Kindred

If There Is A Will, There Is A Way

Pringle Teetor Blog

Pringle's boot

When we opened our studio for the 8th season last fall (our season is October through June), I thought that this year might be a good year to slow down and enjoy life a little more instead of working so hard. Maybe do just a few shows, spend time taking better care of myself, get in better shape……..well, that didn’t work!

The 2014 winter was full of ups and downs. Temperatures went way way down and propane prices doubled. Color prices went up since metal prices went up. We had the snow storms, ice storms, power outages, including one that kept us out of our home and in a hotel for over a week with 2 dogs, one who was very ill (has since passed on) and oh! I fell down and broke my ankle in February. But I didn’t know it for about a month.
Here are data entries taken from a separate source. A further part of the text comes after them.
Organism: Arabidopsis thaliana
Source: PlantGSEA

Genes (42):
AAE7 APPB1 AT1G03070 AT1G04360 AT1G29140 AT1G30190 AT1G77100 AT2G23900 AT2G26450 AT2G30115 AT3G04700 AT3G05610 AT3G14330 AT3G61160 AT59 AT5G07430 AT5G12960 AT5G19580 AT5G26700 AT5G38850 AT5G44380 AT5G47000 ATHSP22.0 BAG6 CDS2
CLPB3 COR314-TM2 CSLG2 CYP714A1 CYP71A19 CYP81D11 ELIP1 HA8 Hop3 HSP21 HSP23.6-MITO OPT1 PTR3 sks11 sks13 sks14 TIN1

Upregulated genes in only cyp707a1a2a3 triple mutant dry seeds (Table S3 PubmedID:20088898)

Gene list: OKAMOTO_ONLY-CYP707A1A2A3-TRIPLE-MUTANT_DRY-SEED_UP
The phytohormone abscisic acid (ABA) plays important roles in the induction and maintenance of seed dormancy. Although application of exogenous ABA inhibits germination, the effects of exogenous ABA on ABA-mediated gene transcription differ from those of endogenous ABA. To understand how endogenous ABA regulates the transcriptomes in seeds, we performed comprehensive expression analyses using whole-genome Affymetrix tiling arrays in two ABA metabolism mutants ¨C an ABA-deficient mutant (aba2) and an ABA over-accumulation mutant (cyp707a1a2a3?triple mutant). Hierarchical clustering and principal components analyses showed that differences in endogenous ABA levels do not influence global expression of stored mRNA in dry seeds. However, the transcriptome after seed imbibition was related to endogenous ABA levels in both types of mutant. Endogenous ABA-regulated genes expressed in imbibed seeds included those encoding key ABA signaling factors and gibberellin-related components. In addition, cohorts of ABA-upregulated genes partially resembled those of dormant genes, whereas ABA-downregulated genes were partially overlapped with after-ripening-regulated genes. Bioinformatic analyses revealed that 6105 novel genes [non-Aradopsis Genome Initiative (AGI) transcriptional units (TUs)] were expressed from unannotated regions. Interestingly, approximately 97% of non-AGI TUs possibly encoded hypothetical non-protein-coding RNAs, including a large number of antisense RNAs. In dry and imbibed seeds, global expression profiles of non-AGI TUs were similar to those of AGI genes. For both non-AGI TUs and AGI code genes, we identified those that were regulated differently in embryo and endosperm tissues. Our results suggest that transcription in Arabidopsis seeds is more complex and dynamic than previously thought.
Authors: Liming Lai and Xijin Ge
Collection: Literature
COS2 (SGD:S000000506)
GO-CAM causal activity model. Organism: Saccharomyces cerevisiae S288C.

Annotated activities:
- COS2 has no recorded molecular function [GO_REF:0000015]
- COS2 acts in protein transport to vacuole involved in ubiquitin-dependent protein catabolic process via the multivesicular body sorting pathway [PMID 25942624]
Other statements:
- COS2 (located in endosome) [PMID 25942624]
- COS2 (located in fungal-type vacuole) [PMID 14562095]
Pathway: glycolysis
Organism: Lactiplantibacillus plantarum (strain ATCC BAA-793 / NCIMB 8826 / WCFS1) (Lactobacillus plantarum)

Class: Carbohydrate degradation

Sub-pathway: D-glyceraldehyde 3-phosphate and glycerone phosphate from D-glucose
Step 2 of 4: Glucose-6-phosphate isomerase, gene pgi (lp_2502), UniProt Q88UI4, EC 5.3.1.9
  alpha-D-glucose 6-phosphate = beta-D-fructose 6-phosphate [RHEA:11816]
  Location: Cytoplasm
  Function: Catalyzes the reversible isomerization of glucose-6-phosphate to fructose-6-phosphate.
  Evidence for the pathway: by sequence model
Step 3 of 4: ATP-dependent 6-phosphofructokinase, gene pfkA (lp_1898), UniProt Q88VY1, EC 2.7.1.11
  beta-D-fructose 6-phosphate + ATP = beta-D-fructose 1,6-bisphosphate + ADP + H(+) [RHEA:16109]
  Cofactors: Mg(2+)
  Regulation: Allosterically activated by ADP and other diphosphonucleosides, and allosterically inhibited by phosphoenolpyruvate.
  Location: Cytoplasm
  Evidence for the pathway: by sequence model

Sub-pathway: D-glyceraldehyde 3-phosphate from glycerone phosphate
Step 1 of 1: Triosephosphate isomerase, gene tpiA (lp_0791), UniProt Q88YH4, EC 5.3.1.1
  D-glyceraldehyde 3-phosphate = dihydroxyacetone phosphate [RHEA:18585]
  Location: Cytoplasm
  Function: Involved in the gluconeogenesis. Catalyzes stereospecifically the conversion of dihydroxyacetone phosphate (DHAP) to D-glyceraldehyde-3-phosphate (G3P).
  Evidence for the pathway: by sequence model

Sub-pathway: pyruvate from D-glyceraldehyde 3-phosphate
Step 2 of 5: Phosphoglycerate kinase, gene pgk (lp_0790), UniProt Q88YH5, EC 2.7.2.3
  (2R)-3-phosphoglycerate + ATP = (2R)-3-phospho-glyceroyl phosphate + ADP [RHEA:14801]
  Location: Cytoplasm
  Evidence for the pathway: by sequence model
Step 3 of 5: 2,3-bisphosphoglycerate-dependent phosphoglycerate mutase 1, gene gpmA1 (lp_0597), UniProt Q88YY8, EC 5.4.2.11
  (2R)-2-phosphoglycerate = (2R)-3-phosphoglycerate [RHEA:15901]
  Function: Catalyzes the interconversion of 2-phosphoglycerate and 3-phosphoglycerate.
  Evidence for the pathway: by sequence model
Step 3 of 5: 2,3-bisphosphoglycerate-dependent phosphoglycerate mutase 2, gene gpmA2 (lp_3170), UniProt Q88T35, EC 5.4.2.11
  (2R)-2-phosphoglycerate = (2R)-3-phosphoglycerate [RHEA:15901]
  Evidence for the pathway: by sequence model
Step 4 of 5: Enolase 1, gene eno1 (lp_0792), UniProt Q88YH3, EC 4.2.1.11
  (2R)-2-phosphoglycerate = phosphoenolpyruvate + H2O [RHEA:10164]
  Cofactors: Mg(2+)
  Location: Cytoplasm. Secreted. Cell surface
  Evidence for the pathway: by sequence model
Step 4 of 5: Enolase 2, gene eno2 (lp_1920), UniProt Q88VW2, EC 4.2.1.11
  (2R)-2-phosphoglycerate = phosphoenolpyruvate + H2O [RHEA:10164]
  Cofactors: Mg(2+)
  Location: Cytoplasm. Secreted. Cell surface
  Evidence for the pathway: by sequence model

Then it started hurting. A lot. I finally went to the doctor who put me in this boot cast for 2 1/2 months. I was out of the studio another month, then when I finally felt comfortable enough to blow glass in a boot cast, I realized how little time I had left before we shut down for the summer. PANIC! Working alone with the boot on my foot I knew there were some things I would not be able to do by myself so I had to improvise – think of a new way to make what I wanted to make before we shut down for the summer.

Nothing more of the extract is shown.